→ **Task objective**: Below is some data. Retype exactly the lines starting at the one with "Jul;10(7):1060. PMC8300624, F1" and ending at the one with "- AR (Androgen".

BEGIN Supplied entries

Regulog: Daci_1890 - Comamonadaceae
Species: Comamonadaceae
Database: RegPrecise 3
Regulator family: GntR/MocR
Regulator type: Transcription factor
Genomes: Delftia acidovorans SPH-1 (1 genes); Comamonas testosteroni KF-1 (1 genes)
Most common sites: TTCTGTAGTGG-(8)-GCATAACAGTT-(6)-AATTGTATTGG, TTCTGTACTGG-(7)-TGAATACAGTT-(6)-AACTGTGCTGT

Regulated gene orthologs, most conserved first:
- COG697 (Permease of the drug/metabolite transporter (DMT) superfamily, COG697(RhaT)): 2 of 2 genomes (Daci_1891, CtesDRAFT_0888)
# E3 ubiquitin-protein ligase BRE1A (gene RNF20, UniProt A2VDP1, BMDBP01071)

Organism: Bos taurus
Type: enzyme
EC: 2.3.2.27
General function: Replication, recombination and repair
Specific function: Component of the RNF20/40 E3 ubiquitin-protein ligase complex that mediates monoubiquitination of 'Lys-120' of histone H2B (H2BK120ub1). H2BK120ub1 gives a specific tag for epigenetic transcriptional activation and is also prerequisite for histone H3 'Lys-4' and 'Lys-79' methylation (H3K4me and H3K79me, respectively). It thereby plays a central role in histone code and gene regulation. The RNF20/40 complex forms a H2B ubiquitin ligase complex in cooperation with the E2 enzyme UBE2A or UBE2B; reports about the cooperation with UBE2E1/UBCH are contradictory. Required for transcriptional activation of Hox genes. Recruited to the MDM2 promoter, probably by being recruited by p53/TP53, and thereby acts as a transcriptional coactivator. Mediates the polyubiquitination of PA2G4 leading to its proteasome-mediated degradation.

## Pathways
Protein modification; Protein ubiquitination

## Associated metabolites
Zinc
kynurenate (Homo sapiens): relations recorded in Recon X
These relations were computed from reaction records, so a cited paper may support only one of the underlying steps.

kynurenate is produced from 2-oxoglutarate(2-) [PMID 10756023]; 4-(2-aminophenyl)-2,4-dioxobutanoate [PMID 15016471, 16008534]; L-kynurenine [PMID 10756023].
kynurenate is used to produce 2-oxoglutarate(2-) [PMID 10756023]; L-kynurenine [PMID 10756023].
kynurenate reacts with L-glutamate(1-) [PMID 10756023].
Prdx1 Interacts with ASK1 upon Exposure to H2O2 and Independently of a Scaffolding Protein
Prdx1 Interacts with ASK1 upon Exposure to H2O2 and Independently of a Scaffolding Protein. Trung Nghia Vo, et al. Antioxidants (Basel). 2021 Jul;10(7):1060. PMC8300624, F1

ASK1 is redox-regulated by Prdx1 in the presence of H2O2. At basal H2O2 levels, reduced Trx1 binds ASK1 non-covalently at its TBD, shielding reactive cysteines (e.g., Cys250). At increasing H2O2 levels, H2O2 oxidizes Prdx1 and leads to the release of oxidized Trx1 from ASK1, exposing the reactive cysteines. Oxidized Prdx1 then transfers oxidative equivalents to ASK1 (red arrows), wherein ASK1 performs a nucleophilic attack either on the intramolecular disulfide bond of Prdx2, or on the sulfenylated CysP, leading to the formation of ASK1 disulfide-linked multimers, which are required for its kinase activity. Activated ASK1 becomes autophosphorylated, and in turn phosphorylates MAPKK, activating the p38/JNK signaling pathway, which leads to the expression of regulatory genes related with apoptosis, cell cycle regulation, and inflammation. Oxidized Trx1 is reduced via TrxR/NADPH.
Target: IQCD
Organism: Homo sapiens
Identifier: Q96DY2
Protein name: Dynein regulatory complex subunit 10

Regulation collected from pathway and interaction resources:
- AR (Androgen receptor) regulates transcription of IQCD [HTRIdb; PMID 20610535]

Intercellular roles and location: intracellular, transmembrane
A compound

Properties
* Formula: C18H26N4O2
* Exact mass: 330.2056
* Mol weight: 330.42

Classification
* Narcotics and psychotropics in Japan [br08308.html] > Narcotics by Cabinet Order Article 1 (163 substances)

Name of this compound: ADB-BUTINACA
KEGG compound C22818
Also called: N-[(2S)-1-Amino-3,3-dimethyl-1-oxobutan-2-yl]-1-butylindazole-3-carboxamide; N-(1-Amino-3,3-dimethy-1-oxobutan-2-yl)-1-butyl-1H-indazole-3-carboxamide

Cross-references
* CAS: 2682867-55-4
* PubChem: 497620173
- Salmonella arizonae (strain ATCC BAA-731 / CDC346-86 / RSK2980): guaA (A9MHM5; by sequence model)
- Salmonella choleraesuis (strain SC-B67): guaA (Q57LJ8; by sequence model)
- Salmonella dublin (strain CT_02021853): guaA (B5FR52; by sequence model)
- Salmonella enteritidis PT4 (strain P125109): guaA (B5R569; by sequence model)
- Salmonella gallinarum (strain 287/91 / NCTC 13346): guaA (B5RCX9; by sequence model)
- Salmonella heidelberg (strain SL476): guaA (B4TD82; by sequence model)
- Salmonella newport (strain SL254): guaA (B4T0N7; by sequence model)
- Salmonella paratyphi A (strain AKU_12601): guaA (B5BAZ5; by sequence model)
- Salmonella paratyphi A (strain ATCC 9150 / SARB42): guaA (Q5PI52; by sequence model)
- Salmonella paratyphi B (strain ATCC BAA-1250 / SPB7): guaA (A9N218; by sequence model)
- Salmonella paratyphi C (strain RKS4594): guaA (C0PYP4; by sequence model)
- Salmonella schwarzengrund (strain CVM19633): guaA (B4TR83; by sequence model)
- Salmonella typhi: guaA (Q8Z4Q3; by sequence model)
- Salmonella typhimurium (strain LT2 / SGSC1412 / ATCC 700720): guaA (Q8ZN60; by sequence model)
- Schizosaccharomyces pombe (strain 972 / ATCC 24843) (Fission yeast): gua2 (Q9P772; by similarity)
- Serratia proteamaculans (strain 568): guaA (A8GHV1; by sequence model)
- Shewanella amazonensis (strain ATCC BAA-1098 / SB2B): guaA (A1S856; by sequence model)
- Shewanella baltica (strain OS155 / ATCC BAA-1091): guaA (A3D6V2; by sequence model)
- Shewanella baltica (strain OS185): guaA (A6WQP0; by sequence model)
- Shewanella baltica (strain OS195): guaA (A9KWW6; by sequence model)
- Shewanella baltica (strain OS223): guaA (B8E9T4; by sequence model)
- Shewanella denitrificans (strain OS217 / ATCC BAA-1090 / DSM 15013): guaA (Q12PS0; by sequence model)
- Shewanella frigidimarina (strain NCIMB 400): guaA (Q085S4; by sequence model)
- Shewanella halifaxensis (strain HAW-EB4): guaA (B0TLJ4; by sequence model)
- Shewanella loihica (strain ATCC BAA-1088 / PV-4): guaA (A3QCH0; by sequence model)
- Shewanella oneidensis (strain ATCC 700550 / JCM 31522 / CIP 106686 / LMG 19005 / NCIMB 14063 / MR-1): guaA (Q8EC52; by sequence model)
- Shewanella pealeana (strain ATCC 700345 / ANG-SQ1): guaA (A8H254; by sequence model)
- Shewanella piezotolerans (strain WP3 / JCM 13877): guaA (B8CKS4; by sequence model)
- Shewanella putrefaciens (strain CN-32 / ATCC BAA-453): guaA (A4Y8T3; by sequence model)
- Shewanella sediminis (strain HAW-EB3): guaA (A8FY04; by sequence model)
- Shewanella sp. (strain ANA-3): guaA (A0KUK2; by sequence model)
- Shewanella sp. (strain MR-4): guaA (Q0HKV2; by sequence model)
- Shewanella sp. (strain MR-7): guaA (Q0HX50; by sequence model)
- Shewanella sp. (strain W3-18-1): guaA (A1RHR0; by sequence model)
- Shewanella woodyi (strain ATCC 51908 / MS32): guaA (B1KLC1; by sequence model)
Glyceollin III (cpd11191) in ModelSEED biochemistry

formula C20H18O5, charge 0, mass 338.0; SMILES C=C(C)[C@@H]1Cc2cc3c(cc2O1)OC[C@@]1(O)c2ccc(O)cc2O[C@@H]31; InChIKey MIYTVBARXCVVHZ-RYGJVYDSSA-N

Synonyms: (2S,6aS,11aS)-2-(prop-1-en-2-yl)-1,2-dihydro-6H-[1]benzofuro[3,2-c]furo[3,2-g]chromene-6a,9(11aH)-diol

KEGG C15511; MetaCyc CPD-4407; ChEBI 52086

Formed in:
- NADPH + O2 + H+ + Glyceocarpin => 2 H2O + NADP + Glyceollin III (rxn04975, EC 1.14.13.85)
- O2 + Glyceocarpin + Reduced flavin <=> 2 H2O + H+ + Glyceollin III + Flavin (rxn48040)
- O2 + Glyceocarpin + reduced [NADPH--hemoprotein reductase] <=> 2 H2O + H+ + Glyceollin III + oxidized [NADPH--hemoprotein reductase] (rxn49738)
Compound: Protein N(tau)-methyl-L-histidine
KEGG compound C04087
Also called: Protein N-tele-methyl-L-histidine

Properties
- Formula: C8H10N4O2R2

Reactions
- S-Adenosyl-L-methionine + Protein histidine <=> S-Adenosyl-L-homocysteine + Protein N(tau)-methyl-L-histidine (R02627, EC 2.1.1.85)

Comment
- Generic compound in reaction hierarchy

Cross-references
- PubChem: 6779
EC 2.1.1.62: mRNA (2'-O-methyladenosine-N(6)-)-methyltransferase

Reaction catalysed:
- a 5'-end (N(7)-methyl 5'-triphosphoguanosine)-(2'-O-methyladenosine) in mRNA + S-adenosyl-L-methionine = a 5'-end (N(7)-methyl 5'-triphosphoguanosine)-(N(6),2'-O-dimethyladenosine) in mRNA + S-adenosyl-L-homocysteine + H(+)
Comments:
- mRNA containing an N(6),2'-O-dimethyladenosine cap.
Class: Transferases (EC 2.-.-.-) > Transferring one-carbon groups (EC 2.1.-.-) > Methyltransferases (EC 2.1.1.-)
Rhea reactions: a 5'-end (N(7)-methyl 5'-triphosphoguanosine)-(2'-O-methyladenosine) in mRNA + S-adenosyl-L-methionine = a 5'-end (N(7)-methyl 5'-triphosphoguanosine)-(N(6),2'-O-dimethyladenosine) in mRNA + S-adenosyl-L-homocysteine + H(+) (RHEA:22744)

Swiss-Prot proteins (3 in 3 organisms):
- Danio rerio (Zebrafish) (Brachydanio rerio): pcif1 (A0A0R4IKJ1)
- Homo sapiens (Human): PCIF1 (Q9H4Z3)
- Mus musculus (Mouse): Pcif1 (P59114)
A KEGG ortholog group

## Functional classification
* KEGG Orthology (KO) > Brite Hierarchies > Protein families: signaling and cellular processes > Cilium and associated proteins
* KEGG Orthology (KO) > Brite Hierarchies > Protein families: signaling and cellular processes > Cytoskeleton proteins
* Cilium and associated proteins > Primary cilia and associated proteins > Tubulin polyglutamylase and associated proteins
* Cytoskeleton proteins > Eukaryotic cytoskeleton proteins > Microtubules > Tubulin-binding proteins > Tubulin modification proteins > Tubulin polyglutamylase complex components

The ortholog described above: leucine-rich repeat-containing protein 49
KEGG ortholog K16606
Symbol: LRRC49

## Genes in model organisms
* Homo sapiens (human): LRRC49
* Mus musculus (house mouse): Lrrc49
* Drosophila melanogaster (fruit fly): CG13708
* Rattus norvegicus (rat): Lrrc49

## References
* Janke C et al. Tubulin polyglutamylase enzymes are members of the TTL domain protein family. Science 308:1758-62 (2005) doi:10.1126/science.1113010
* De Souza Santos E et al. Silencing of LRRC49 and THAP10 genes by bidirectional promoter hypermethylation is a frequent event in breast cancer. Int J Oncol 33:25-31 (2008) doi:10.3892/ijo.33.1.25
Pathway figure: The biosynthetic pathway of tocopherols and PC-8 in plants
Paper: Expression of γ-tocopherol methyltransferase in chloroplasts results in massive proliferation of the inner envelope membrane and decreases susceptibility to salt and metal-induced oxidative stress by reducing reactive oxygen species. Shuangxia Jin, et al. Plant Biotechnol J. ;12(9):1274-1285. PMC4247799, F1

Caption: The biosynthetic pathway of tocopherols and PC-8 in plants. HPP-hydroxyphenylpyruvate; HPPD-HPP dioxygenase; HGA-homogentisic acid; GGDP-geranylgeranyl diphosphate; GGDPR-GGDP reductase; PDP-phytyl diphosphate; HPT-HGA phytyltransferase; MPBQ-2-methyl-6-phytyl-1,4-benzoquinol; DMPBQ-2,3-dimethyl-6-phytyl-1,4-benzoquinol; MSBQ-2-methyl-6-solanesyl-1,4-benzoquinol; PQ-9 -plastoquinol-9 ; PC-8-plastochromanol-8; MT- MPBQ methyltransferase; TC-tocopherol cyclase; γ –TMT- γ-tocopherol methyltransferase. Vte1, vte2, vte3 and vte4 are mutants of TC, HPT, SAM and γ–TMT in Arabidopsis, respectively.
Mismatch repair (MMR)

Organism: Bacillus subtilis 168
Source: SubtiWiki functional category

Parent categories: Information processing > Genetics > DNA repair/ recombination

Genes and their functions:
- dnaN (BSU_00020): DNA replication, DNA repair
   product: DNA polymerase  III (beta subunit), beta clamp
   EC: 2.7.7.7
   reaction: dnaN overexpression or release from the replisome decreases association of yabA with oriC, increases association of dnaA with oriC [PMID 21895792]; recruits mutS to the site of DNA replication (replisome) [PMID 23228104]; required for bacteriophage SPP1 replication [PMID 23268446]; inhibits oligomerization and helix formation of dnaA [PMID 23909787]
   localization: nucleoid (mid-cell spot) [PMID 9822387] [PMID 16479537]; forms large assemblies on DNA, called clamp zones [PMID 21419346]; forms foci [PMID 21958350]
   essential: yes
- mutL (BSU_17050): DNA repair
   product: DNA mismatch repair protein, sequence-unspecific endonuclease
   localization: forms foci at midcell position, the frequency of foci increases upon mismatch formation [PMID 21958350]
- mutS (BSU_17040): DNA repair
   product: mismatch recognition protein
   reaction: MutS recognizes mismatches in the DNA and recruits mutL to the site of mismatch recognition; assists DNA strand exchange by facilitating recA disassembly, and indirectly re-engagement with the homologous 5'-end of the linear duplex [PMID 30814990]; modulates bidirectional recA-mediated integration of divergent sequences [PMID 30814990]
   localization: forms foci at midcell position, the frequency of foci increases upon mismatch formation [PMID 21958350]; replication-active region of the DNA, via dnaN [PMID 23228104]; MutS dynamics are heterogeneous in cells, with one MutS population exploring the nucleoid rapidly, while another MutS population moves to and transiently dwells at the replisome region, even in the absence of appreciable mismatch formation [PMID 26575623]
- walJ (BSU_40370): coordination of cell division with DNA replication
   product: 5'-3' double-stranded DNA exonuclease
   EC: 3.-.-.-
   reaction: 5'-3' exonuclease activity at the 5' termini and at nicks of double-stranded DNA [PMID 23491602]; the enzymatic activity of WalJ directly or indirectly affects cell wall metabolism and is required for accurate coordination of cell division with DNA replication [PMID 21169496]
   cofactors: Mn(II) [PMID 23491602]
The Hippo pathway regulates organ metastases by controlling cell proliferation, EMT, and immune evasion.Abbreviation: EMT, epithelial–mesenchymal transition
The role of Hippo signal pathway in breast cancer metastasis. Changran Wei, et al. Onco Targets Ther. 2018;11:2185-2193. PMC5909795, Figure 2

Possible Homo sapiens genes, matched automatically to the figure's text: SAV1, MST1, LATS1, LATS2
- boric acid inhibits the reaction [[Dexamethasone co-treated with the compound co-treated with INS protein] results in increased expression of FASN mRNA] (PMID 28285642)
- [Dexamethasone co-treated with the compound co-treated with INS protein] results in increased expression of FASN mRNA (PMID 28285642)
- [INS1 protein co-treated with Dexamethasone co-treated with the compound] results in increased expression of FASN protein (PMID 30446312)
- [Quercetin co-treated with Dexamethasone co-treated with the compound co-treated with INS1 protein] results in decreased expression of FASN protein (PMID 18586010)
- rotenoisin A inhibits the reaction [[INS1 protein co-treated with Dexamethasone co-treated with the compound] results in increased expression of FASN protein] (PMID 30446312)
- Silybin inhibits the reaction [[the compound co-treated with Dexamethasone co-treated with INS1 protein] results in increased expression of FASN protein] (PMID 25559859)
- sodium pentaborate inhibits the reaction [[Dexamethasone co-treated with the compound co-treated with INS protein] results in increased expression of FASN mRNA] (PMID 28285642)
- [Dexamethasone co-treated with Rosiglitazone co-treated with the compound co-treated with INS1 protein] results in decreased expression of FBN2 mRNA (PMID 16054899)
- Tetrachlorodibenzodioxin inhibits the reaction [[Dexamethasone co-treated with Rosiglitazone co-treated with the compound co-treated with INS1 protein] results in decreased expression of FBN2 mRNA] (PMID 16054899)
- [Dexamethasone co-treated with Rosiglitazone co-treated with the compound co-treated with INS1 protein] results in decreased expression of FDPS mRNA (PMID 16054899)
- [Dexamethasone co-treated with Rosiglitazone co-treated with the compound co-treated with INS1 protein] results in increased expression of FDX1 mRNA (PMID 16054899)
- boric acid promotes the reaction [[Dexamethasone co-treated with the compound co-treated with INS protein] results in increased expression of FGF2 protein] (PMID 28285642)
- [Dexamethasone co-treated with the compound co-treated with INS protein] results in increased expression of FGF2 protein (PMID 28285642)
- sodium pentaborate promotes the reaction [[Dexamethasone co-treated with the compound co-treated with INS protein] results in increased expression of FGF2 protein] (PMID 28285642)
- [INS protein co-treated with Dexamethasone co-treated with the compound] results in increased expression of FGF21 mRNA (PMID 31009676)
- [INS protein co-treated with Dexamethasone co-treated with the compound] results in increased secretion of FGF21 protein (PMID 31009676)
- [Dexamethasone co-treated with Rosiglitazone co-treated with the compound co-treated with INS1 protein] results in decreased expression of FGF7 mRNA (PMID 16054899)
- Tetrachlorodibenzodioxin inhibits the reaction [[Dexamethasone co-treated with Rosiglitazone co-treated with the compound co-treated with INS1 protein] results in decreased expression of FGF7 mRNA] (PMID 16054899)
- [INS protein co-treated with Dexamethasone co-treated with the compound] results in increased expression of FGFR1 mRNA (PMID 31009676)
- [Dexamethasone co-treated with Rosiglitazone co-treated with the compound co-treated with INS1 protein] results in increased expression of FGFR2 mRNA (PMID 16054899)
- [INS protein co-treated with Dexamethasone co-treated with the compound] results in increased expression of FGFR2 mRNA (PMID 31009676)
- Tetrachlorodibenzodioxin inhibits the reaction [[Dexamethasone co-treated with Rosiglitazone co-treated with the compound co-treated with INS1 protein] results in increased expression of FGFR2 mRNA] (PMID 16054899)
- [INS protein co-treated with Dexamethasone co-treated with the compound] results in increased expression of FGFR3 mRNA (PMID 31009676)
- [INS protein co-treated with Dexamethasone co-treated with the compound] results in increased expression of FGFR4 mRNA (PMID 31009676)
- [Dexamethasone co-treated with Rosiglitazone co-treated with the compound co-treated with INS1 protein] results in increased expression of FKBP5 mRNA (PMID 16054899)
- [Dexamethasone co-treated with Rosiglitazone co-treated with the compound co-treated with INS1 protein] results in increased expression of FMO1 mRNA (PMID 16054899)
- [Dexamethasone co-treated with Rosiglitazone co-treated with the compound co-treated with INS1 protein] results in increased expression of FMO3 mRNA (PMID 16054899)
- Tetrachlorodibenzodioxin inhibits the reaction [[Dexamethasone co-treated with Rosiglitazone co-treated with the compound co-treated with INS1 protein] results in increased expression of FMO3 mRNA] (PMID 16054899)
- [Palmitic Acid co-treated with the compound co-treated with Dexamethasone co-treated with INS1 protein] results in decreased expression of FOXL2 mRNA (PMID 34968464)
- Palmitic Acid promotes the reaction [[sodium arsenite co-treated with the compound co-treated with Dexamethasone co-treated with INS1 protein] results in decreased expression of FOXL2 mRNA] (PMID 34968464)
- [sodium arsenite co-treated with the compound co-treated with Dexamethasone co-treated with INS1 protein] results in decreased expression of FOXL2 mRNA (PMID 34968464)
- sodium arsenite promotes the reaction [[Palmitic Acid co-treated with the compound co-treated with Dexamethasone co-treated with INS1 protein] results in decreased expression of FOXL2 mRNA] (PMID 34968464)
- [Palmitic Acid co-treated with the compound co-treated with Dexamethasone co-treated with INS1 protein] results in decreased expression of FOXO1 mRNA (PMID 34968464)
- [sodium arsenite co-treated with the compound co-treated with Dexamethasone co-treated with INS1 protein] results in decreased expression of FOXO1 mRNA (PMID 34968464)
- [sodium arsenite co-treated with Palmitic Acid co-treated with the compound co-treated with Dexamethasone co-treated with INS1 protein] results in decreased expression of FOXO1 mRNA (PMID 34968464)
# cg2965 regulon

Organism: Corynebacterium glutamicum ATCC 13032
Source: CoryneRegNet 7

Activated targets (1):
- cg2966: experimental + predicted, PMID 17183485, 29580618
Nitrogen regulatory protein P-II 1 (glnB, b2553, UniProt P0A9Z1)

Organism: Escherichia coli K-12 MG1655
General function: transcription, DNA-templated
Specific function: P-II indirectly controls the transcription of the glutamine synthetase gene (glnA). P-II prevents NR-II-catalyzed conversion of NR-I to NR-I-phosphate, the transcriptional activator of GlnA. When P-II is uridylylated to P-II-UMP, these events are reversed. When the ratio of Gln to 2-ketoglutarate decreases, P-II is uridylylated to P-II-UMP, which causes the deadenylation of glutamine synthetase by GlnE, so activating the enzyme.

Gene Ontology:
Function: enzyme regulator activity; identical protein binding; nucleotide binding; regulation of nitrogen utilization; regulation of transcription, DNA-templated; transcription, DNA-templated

END Supplied entries

→ **Solution for this task**:
Prdx1 Interacts with ASK1 upon Exposure to H2O2 and Independently of a Scaffolding Protein. Trung Nghia Vo, et al. Antioxidants (Basel). 2021 Jul;10(7):1060. PMC8300624, F1

ASK1 is redox-regulated by Prdx1 in the presence of H2O2. At basal H2O2 levels, reduced Trx1 binds ASK1 non-covalently at its TBD, shielding reactive cysteines (e.g., Cys250). At increasing H2O2 levels, H2O2 oxidizes Prdx1 and leads to the release of oxidized Trx1 from ASK1, exposing the reactive cysteines. Oxidized Prdx1 then transfers oxidative equivalents to ASK1 (red arrows), wherein ASK1 performs a nucleophilic attack either on the intramolecular disulfide bond of Prdx2, or on the sulfenylated CysP, leading to the formation of ASK1 disulfide-linked multimers, which are required for its kinase activity. Activated ASK1 becomes autophosphorylated, and in turn phosphorylates MAPKK, activating the p38/JNK signaling pathway, which leads to the expression of regulatory genes related with apoptosis, cell cycle regulation, and inflammation. Oxidized Trx1 is reduced via TrxR/NADPH.
Target: IQCD
Organism: Homo sapiens
Identifier: Q96DY2
Protein name: Dynein regulatory complex subunit 10

Regulation collected from pathway and interaction resources:
- AR (Androgen receptor) regulates transcription of IQCD [HTRIdb; PMID 20610535]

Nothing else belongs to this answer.